Alternate Side(69)
“We have to tell the kids,” Nora said in the kitchen, pouring herself a glass of wine.
“Can we wait a couple of days?” Charlie said. “I’m pretty played out.” And he trudged upstairs.
As far as Nora was concerned, they could wait forever. The afternoon they’d sat down together to talk to Oliver and Rachel would live inside her for the rest of her life. Both of them had been home for the wedding of a friend from high school, and Nora and Charlie had waited until Sunday afternoon so as not to poison the exchange of vows between Emily Sternberg and Jonathan Ward at the Metropolitan Club, dinner and dancing to follow, festive dress.
“Your mother and I have something to discuss with you,” Charlie had said, choking up almost immediately.
“Please don’t tell me you’re getting a divorce,” Oliver said.
“God, Ollie, of course they’re not getting a divorce,” Rachel said.
Afterward Nora replayed those two sentences over and over, wondering if anything either of them could have said would have been worse. Would it have been more terrible if they had both assumed that was the case? Or was it more punishing that somehow she and Charlie had allowed them to think that this would never happen to them, what had happened to so many of their friends? Nora had been in a bad car accident in high school; they’d been T-boned at a stop sign, the little car her friend Amanda had been given for her birthday rolling twice before it came to rest on its side on the shoulder. Nora could still feel that moment in her body, all these years later, the sound of collapsing metal, the hard thrust of the seatbelt along her hips, even a shiny smudge on the dash where one of them had spattered some soda. It was the same with this. She could see the grain of the wood on the dining room table, the faint shadow of a circle where someone had put down a wet glass, a spike of light through the upper panes of the French door and then one of the chairs falling sideways as Rachel stood suddenly and thudded up to her room.
“This sucks,” Oliver said flatly. “This really sucks.”
“It does, buddy,” Charlie said.
It wasn’t anyone’s fault, and it was everyone’s fault. Nora had been married to Charlie without seeing him for a long time. She realized that they all assumed that if their marriages ended, it would be with a big bang: the other woman, the hidden debts. Nora had had more reasons than most to imagine that, veteran of a grand passion built on a big lie. But now she thought that was an aberration. The truth was that some of their marriages were like balloons: a few went suddenly pop, but more often than not the air slowly leaked out until it was a sad, wrinkled little thing with no lift to it anymore.
Because the children changed, they required attention, drew the eye: the year Oliver’s room started to smell like unwashed man, the year Rachel began to shut her door and frown when Nora knocked on it. The strep throat, the failing course. But the sameness of husbands, of wives, too, meant that in some sense they might cease to exist on a daily basis. They were like drapes: you agonized over choosing them, measured and mulled, wanted them just right, and then you hung them and forgot about them, so that sometimes you couldn’t even remember what color they were. Almost without noticing it, the young man who had kissed Nora on the forehead after walking her home from The Tattooed Lady had become a sad man who had seen the line of his life running off the reel like it was being dragged by a big fish in murky water. All the men, they feared loss of potency, of position, but what it all came down to was fear of death. Ricky’s van might as well have been a hearse.
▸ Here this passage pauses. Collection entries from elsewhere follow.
EMBL GEMs Legionella norrlandica LEGN: Anaplerotic Reactions
Organism: Legionella norrlandica LEGN
5 reactions and 5 genes.
The model file names no subsystems; reactions are grouped by the subsystem or pathway that their identifiers have in BiGG, VMH, KEGG or MetaCyc.

- L-Malate + Nicotinamide adenine dinucleotide => CO2 + Nicotinamide adenine dinucleotide - reduced + Pyruvate in the cytosol. Malic enzyme (NAD) (EC 1.1.1.39), encoded by WP_035890432.1 or WP_035891546.1.
- L-Malate + Nicotinamide adenine dinucleotide phosphate => CO2 + Nicotinamide adenine dinucleotide phosphate - reduced + Pyruvate in the cytosol. Malic enzyme (NADP) (EC 1.1.1.40), encoded by WP_035891546.1.
- H2O + Diphosphate => H+ + 2 Phosphate in the cytosol. Inorganic diphosphatase (EC 3.6.1.1), encoded by WP_035886743.1 or WP_035890434.1.
- H2O + Inorganic triphosphate => H+ + Phosphate + Diphosphate in the cytosol. Inorganic triphosphatase (EC 3.6.1.25), encoded by WP_035890434.1.
- CO2 + H2O + Phosphoenolpyruvate => H+ + Oxaloacetate + Phosphate in the cytosol. Phosphoenolpyruvate carboxylase (EC 4.1.1.31), encoded by WP_035890402.1.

Charlie wasn’t a bad man or even a bad husband. Like most men of his generation, he had grown up thinking that the basic maintenance of his life would be handled by women. And it was, by his assistant, the housekeeper, and, to a lesser and less solicitous and therefore less satisfactory extent, his wife. But arranging things for someone is not the same as loving him. It’s work, not devotion.
Of course there had almost immediately been a woman after Charlie had moved out. Maybe she’d even been there during the months when he was sleeping upstairs and Nora was on the floor below. Why wouldn’t that be so? Charlie was a nice man, freed from the accumulated weight of the petty grievances of ordinary married life. All her friends said women left because they were unhappy, and men left because they’d found someone new to be unhappy with. Nora realized how far they’d come when Charlie told her he was seeing someone and she realized she wasn’t as upset as she’d always expected to be. The woman was the nurse in his doctor’s office; they’d gotten to talking when he was waiting for the stress test during his physical. Nora could almost see it, the woman nodding her head sympathetically, Charlie confiding how hard the last months had been as she put a blood pressure cuff on his arm. She probably played golf, or at least was willing to learn. For her, a golf club would simply be a golf club.
“Transitional woman,” Christine said. “The one who gets a guy from wife number one to wife number two.”
“At least she’s not younger than Rachel,” Nora said.
“You sound pretty okay.”
“I am pretty okay. I just worry about the kids. You know how you’re supposed to tell them it’s nobody’s fault? We did, and maybe Oliver believes it—who can tell—but I think Rachel has decided it’s definitely mine.”
“Rachel is fine, Non. I see her every day. She’s doing really good work, and she’s made some nice friends.”